Synthesis and characterizations of Ce0.85(SmxNd1−x)0.15O2−δ ceramics

• The ratio of Sm3+ concentration to Nd3+ had significant effect on the electrical properties of SNDC.
• The SNDC (x = 0.6) had the highest ionic conductivity with slowest oxygen surface exchange.
• The SNDC (x = 0.6) showed the largest transference number of oxygen ions.
• Co-doping can enhance beneficial properties of SNDC.

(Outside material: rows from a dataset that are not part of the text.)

Organism: Saccharum spontaneum
Source: MapMan bin assignment (PLAZA 5.0)

Genes assigned to this bin (4):
Sspon.03G0009530-1P, Sspon.03G0009530-3D, Sspon.03G0009510-1A, Sspon.03G0009530-2C

MapMan bin: Carbohydrate metabolism > ribose metabolism > ribokinase
Identifier: 3.8.1
Parent terms: is a Carbohydrate metabolism > ribose metabolism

Sm3+ and Nd3+ co-doped ceria, Ce0.85(SmxNd1−x)0.15O2−δ (SNDC) (x = 0.0, 0.2, 0.4, 0.6, 0.8 and 1.0) was synthesized using the urea nitrate combustion method. The synthesized powders showed the single phase of a fluorite-type structure. The SNDC were sintered to over 98% of their theoretical density at1450 °C for 4 h in air. The electrical properties of these ceramics were investigated in both oxidizing (air) and reducing atmospheres (25 mol% H2 and 75 mol% N2). Ce0.85(Sm0.6Nd0.4)0.15O2−δ (SNDC (x = 0.6)) had the highest conductivity and the lowest activation energy in air, with the values of 0.018 S cm−1 and 0.527 eV at 550 °C, respectively. Furthermore, in reducing atmosphere, the SNDC (x = 0.6) showed the slowest oxygen surface exchange. In addition, characterization of SNDC at the actual solid oxide fuel cell (SOFC) operation conditions indicated that co-doped ceria materials had larger transference number of oxygen ions than singly doped ones. And among them, the SNDC (x = 0.6) had the largest value. Therefore, the ratio of Sm3+ to Nd3+ does have significant effect on the electrical properties of SNDC. And the SNDC with x = 0.6 is supposed to be the optimum composition.